What's the German word for wanting to keep English out of Germany?
November 21, 2019 1:12 PM   Subscribe

 
Aktion Deutsche...This phrase never ends well.

"...and an email filter which rejects messages that include the Genderstern, an asterisk that represents the multiplicity of gender identities within German’s grammatical binary."

See.
posted by clavdivs at 1:36 PM on November 21, 2019 [22 favorites]


“What people gives up his own language, adopts another one, and then uses it wrong?”

Mein Herr... have you met English?
posted by Halloween Jack at 1:39 PM on November 21, 2019 [49 favorites]


So much seems weirdly left out in this article. No mention of the Duden, which absolutely is prescriptive and as far as I could tell ubiquitous in German households. Only passing mention to the fact that 'German' by which I guess these people mean Hochdeutsch, is not even universally spoken from the cradle among most modern ethnic Germans, let alone immigrants - Bayrisch was even less intelligible to me as an anglophone student of German than Swiss German, and its certainly not an obscure language. It's seems disingenuous to not even mention these things when discussing the Aktion Deutsche Sprache arguments if you're going to write about whether their 'advocacy' is in good faith or not, when even setting aside their objection to English, the idea that there is a universal German language that everyone agrees upon is... not true? Note I am not a linguist
posted by aiglet at 1:46 PM on November 21, 2019 [16 favorites]

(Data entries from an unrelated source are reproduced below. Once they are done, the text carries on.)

Photosynthesis > photophosphorylation > ATP synthase complex
Vaccinium macrocarpon, MapMan bin assignment (PLAZA 5.0)

Identifier: 1.1.9
Parent terms: is a Photosynthesis > photophosphorylation
Child terms with annotated genes: Photosynthesis > photophosphorylation > ATP synthase complex > membrane CF0 subcomplex (1); Photosynthesis > photophosphorylation > ATP synthase complex > peripheral CF1 subcomplex (3); Photosynthesis > photophosphorylation > ATP synthase complex > assembly (3)

Photosynthesis > photophosphorylation > ATP synthase complex > membrane CF0 subcomplex (1):
vmacro22403

Photosynthesis > photophosphorylation > ATP synthase complex > peripheral CF1 subcomplex (3):
- vmacro22404
- vmacro04777
- vmacro22412

Photosynthesis > photophosphorylation > ATP synthase complex > assembly (3):
vmacro17444, vmacro05678, vmacro12376
A KEGG organism pathway
Organism: Companilactobacillus pabuli (Prokaryotes > Bacteria > Bacilli > Companilactobacillus)

Reactions:
  Acetyl-CoA <=> Acetoacetyl-CoA. 2 Acetyl-CoA <=> CoA + Acetoacetyl-CoA (R00238, EC 2.3.1.9). Catalysed by acetyl-CoA C-acetyltransferase: G6534_01685.
  Acetoacetyl-CoA + Acetyl-CoA => (S)-3-Hydroxy-3-methylglutaryl-CoA. (S)-3-Hydroxy-3-methylglutaryl-CoA + CoA <=> Acetyl-CoA + H2O + Acetoacetyl-CoA (R01978, EC 2.3.3.10). Catalysed by hydroxymethylglutaryl-CoA synthase: G6534_01695.
  Succinate semialdehyde => Succinate. Succinate semialdehyde + NAD+ + H2O <=> Succinate + NADH + H+ (R00713, EC 1.2.1.16). Catalysed by succinate-semialdehyde dehydrogenase / glutarate-semialdehyde dehydrogenase: G6534_10305.
  Succinate semialdehyde => Succinate. Succinate semialdehyde + NADP+ + H2O <=> Succinate + NADPH + H+ (R00714, EC 1.2.1.16, 1.2.1.79). Catalysed by succinate-semialdehyde dehydrogenase / glutarate-semialdehyde dehydrogenase: G6534_10305.
  Pyruvate => (S)-2-Acetolactate. (S)-2-Acetolactate + CO2 <=> 2 Pyruvate (R00226, EC 2.2.1.6). Catalysed by acetolactate synthase I/II/III large subunit: alsS (G6534_00965).
  (S)-2-Acetolactate => (R)-Acetoin. (S)-2-Acetolactate <=> (R)-Acetoin + CO2 (R02948, EC 4.1.1.5). Catalysed by acetolactate decarboxylase: budA (G6534_00960).
  Diacetyl => (S)-Acetoin. Diacetyl + NADH + H+ <=> (S)-Acetoin + NAD+ (R09078, EC 1.1.1.304). Catalysed by meso-butanediol dehydrogenase / (S,S)-butanediol dehydrogenase / diacetyl reductase: G6534_05730.
  (S)-Acetoin <=> (S,S)-Butane-2,3-diol. (S,S)-Butane-2,3-diol + NAD+ <=> (S)-Acetoin + NADH + H+ (R03707, EC 1.1.1.76). Catalysed by meso-butanediol dehydrogenase / (S,S)-butanediol dehydrogenase / diacetyl reductase: G6534_05730.
  Butanal => Butanoyl-CoA. Butanal + CoA + NAD+ <=> Butanoyl-CoA + NADH + H+ (R01172, EC 1.2.1.10). Catalysed by acetaldehyde dehydrogenase / alcohol dehydrogenase: adhE (G6534_02880).
  Butanoyl-CoA => Crotonoyl-CoA. Butanoyl-CoA + FAD <=> FADH2 + Crotonoyl-CoA (R01175, EC 1.3.8.1). Catalysed by butyryl-CoA dehydrogenase: G6534_08915.
  meso-2,3-Butanediol <=> (R)-Acetoin. meso-2,3-Butanediol + NAD+ <=> (R)-Acetoin + NADH + H+ (R10505, EC 1.1.1.-). Catalysed by meso-butanediol dehydrogenase / (S,S)-butanediol dehydrogenase / diacetyl reductase: G6534_05730.

Name of this pathway: Butanoate metabolism - Companilactobacillus pabuli
KEGG pathway cpab00650
Class: Metabolism > Carbohydrate metabolism
fructose degradation

Organism: Streptococcus pneumoniae D39
Source: SPNE373153Cyc 17.0 (computationally predicted pathway/genome database)

Reactions in order:
1. ATP + fructose-1-phosphate => H+ + ADP + fructose-1,6-bisphosphate (EC 2.7.1.56; 1PFRUCTPHOSN-RXN)
   enzyme: 1-phosphofructokinase, encoded by SPD_0772; located in unknown space

Genes (1): SPD_0772

Identifier: PWY0-1314
Pathway class: Sugars Degradation
Evidence: computational
133. sucrose transport via PEP:Pyr PTS, EC 2.7.1.69
   Phosphoenolpyruvate [cytosol] + Sucrose [extracellular space] -> Pyruvate [cytosol] + Sucrose 6-phosphate [cytosol]
   Genes: unknown gene and (ERR2230129.contigs.RAST.CDS.2152 or ERR2230129.contigs.RAST.CDS.1469) and (ERR2230129.contigs.RAST.CDS.1469 or ERR2230129.contigs.RAST.CDS.2152) and ERR2230129.contigs.RAST.CDS.2393
   MetaNetX MNXR4963

134. Tetrahydrofolate secretion
   5,6,7,8-Tetrahydrofolate [cytosol] -> 5,6,7,8-Tetrahydrofolate [extracellular space]

135. thiamine transport via ABC system
   ATP [cytosol] + H2O [cytosol] + Thiamin [extracellular space] -> ADP [cytosol] + H+ [cytosol] + phosphate [cytosol] + Thiamin [cytosol]
   Genes: unknown gene and ERR2230129.contigs.RAST.CDS.1342 and ERR2230129.contigs.RAST.CDS.1343
   MetaNetX MNXR5051

136. Thiamine Transport in via Proton Antiport
   H+ [cytosol] + Thiamin [extracellular space] <-> H+ [extracellular space] + Thiamin [cytosol]
   Genes: ERR2230129.contigs.RAST.CDS.74
   MetaNetX MNXR104829

137. L-threonine reversible transport via proton symport
   H+ [extracellular space] + L-threonine [extracellular space] <-> H+ [cytosol] + L-threonine [cytosol]
   MetaNetX MNXR5067

138. Trimethylamine N-oxide transport via proton symport, reversible
   H+ [extracellular space] + Trimethylamine N-oxide [extracellular space] <-> H+ [cytosol] + Trimethylamine N-oxide [cytosol]

139. Trimethylamine transport via proton symport, reversible
   H+ [extracellular space] + trimethylamine [extracellular space] <-> H+ [cytosol] + trimethylamine [cytosol]

140. trehalose transport via PEP:Pyr PTS, EC 2.7.1.69
   Phosphoenolpyruvate [cytosol] + Trehalose [extracellular space] -> Pyruvate [cytosol] + alpha,alpha-Trehalose 6-phosphate [cytosol]
   Genes: ERR2230129.contigs.RAST.CDS.2393 and ERR2230129.contigs.RAST.CDS.1008 and ERR2230129.contigs.RAST.CDS.1008 and unknown gene
   MetaNetX MNXR5126

141. L-tryptophan reversible transport via proton symport
   H+ [extracellular space] + L-tryptophan [extracellular space] <-> H+ [cytosol] + L-tryptophan [cytosol]
   MetaNetX MNXR5145

142. Tyramine transport in via proton symport reversible
   H+ [extracellular space] + Tyramine [extracellular space] <-> H+ [cytosol] + Tyramine [cytosol]

143. L-tyrosine reversible transport via proton symport
   H+ [extracellular space] + L-tyrosine [extracellular space] <-> H+ [cytosol] + L-tyrosine [cytosol]
   MetaNetX MNXR5180

144. uracil transport in via proton symport
   H+ [extracellular space] + uracil [extracellular space] -> H+ [cytosol] + uracil [cytosol]
   Genes: ERR2230129.contigs.RAST.CDS.74 or ERR2230129.contigs.RAST.CDS.2039

145. L-valine reversible transport via proton symport
   H+ [extracellular space] + L-valine [extracellular space] <-> H+ [cytosol] + L-valine [cytosol]
   Genes: ERR2230129.contigs.RAST.CDS.108
   MetaNetX MNXR5323

146. xanthine transport in via proton symport
   H+ [extracellular space] + Xanthine [extracellular space] -> H+ [cytosol] + Xanthine [cytosol]
   Genes: ERR2230129.contigs.RAST.CDS.1053

147. zinc transport via ABC system, EC 3.6.3.5
   ATP [cytosol] + H2O [cytosol] + Zinc [extracellular space] -> ADP [cytosol] + H+ [cytosol] + phosphate [cytosol] + Zinc [cytosol]
   Genes: ERR2230129.contigs.RAST.CDS.1289 and ERR2230129.contigs.RAST.CDS.1291 and (ERR2230129.contigs.RAST.CDS.771 or ERR2230129.contigs.RAST.CDS.1290)
   MetaNetX MNXR5385

148. Major Facilitator (Mfs) Tcdb:2.A.18.6.3
   L-glutamate [extracellular space] + Sodium [extracellular space] -> L-glutamate [cytosol] + Sodium [cytosol]
   Genes: ERR2230129.contigs.RAST.CDS.2611

149. Major Facilitator(MFS) TCDB:2.A.1.14.6
   Chloride [extracellular space] <-> Chloride [cytosol]
   MetaNetX MNXR1218

150. Copper transport via ABC system, EC 3.6.3.4
   ATP [cytosol] + Cu2+ [extracellular space] + H2O [cytosol] -> ADP [cytosol] + Cu2+ [cytosol] + H+ [cytosol] + phosphate [cytosol]
   Genes: ERR2230129.contigs.RAST.CDS.794 or ERR2230129.contigs.RAST.CDS.2278 or ERR2230129.contigs.RAST.CDS.266 or ERR2230129.contigs.RAST.CDS.1600 or ERR2230129.contigs.RAST.CDS.2644
   MetaNetX MNXR19990

151. Copper export via ATPase, EC 3.6.3, 3.6.3.4
   ATP [cytosol] + Cu2+ [cytosol] + H2O [cytosol] -> ADP [cytosol] + Cu2+ [extracellular space] + H+ [cytosol] + phosphate [cytosol]
   Genes: ERR2230129.contigs.RAST.CDS.1600 or ERR2230129.contigs.RAST.CDS.266 or ERR2230129.contigs.RAST.CDS.2644 or ERR2230129.contigs.RAST.CDS.2278 or ERR2230129.contigs.RAST.CDS.794
   MetaNetX MNXR19990

152. potassium transport via uniport reversible (facilitated diffusion)
   potassium [extracellular space] <-> potassium [cytosol]
   MetaNetX MNXR3189

153. potassium proton antiporter irreversible
   H+ [extracellular space] + potassium [cytosol] -> H+ [cytosol] + potassium [extracellular space]
   Genes: ERR2230129.contigs.RAST.CDS.2647 or ERR2230129.contigs.RAST.CDS.599

154. magnesium transport via ABC system, EC 3.6.3.2
   ATP [cytosol] + H2O [cytosol] + magnesium [extracellular space] -> ADP [cytosol] + H+ [cytosol] + magnesium [cytosol] + phosphate [cytosol]
   MetaNetX MNXR3513

155. magnesium transport in/out via permease (no H+)
   magnesium [cytosol] <-> magnesium [extracellular space]
   Genes: ERR2230129.contigs.RAST.CDS.1134
   MetaNetX MNXR3516

156. D-ribose transport out via ABC system
   ATP [cytosol] + H2O [cytosol] + D-ribose [cytosol] -> ADP [cytosol] + H+ [cytosol] + phosphate [cytosol] + D-ribose [extracellular space]
   Genes: ERR2230129.contigs.RAST.CDS.508 and unknown genes
   MetaNetX MNXR69860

Anglo-Saxon out of Lower Saxony!
posted by TheWhiteSkull at 1:54 PM on November 21, 2019 [13 favorites]


Of all the nationalist tendencies to worry about in that corner of the world, the Aktion Deutsche Sprache crackpots are the least important. I mean, come on.

This seems disingenuous.
posted by Omnomnom at 2:01 PM on November 21, 2019 [4 favorites]


> Mein Herr... have you met English?

American English is frequently used as Exhibit A by other nations' language purists for why they need a regulated standard language.
posted by at by at 2:01 PM on November 21, 2019 [3 favorites]


In fairness to the Germans, this seems to just be them copying the Académie Française. Not sure if stopping people from saying "le papier" instead of "le journal" is exactly ethnic nationalism.
posted by GuyZero at 2:02 PM on November 21, 2019 [6 favorites]


the idea that there is a universal German language that everyone agrees upon is... not true? Note I am not a linguist

And still you're 100% right. German is a pluricentric language (just like English, Spanish, French, and many many more) and there are (at least) three German 'standards', not one.

Leaving aside that language conservatism is always boring and lame and enables all sorts of garbage behavior - like already pointed out in clavdivs comment.
posted by bigendian at 2:02 PM on November 21, 2019 [5 favorites]


Mein Herr... have you met English?

Presumably not, because he's not lying insensate in an alley, missing half his prepositions.
posted by Holy Zarquon's Singing Fish at 2:03 PM on November 21, 2019 [35 favorites]


So much seems weirdly left out in this article.
+1. I agree that the multiplicities of German is one. Another is some sort of integration of the author's points about English ubiquity in Berlin with the rest of the article's (correct) description of how efforts at language preservation naturally veer to the anti-immigration right. It feels like the author just punts on trying to reconcile those two. That's fair, I don't have a good thesis either. I just hoped the article would explore that a bit.

Another big one is the role of American military occupation (technically ended in 1955) and military/cultural reliance/subordination (ongoing). Those I would expect in a critique from the left.
posted by daveliepmann at 2:07 PM on November 21, 2019


Best way to annoy 'em would be to ask about that Reform der deutschen Rechtschreibung von 1996. Always a spicy topic that one.
posted by scruss at 2:11 PM on November 21, 2019 [7 favorites]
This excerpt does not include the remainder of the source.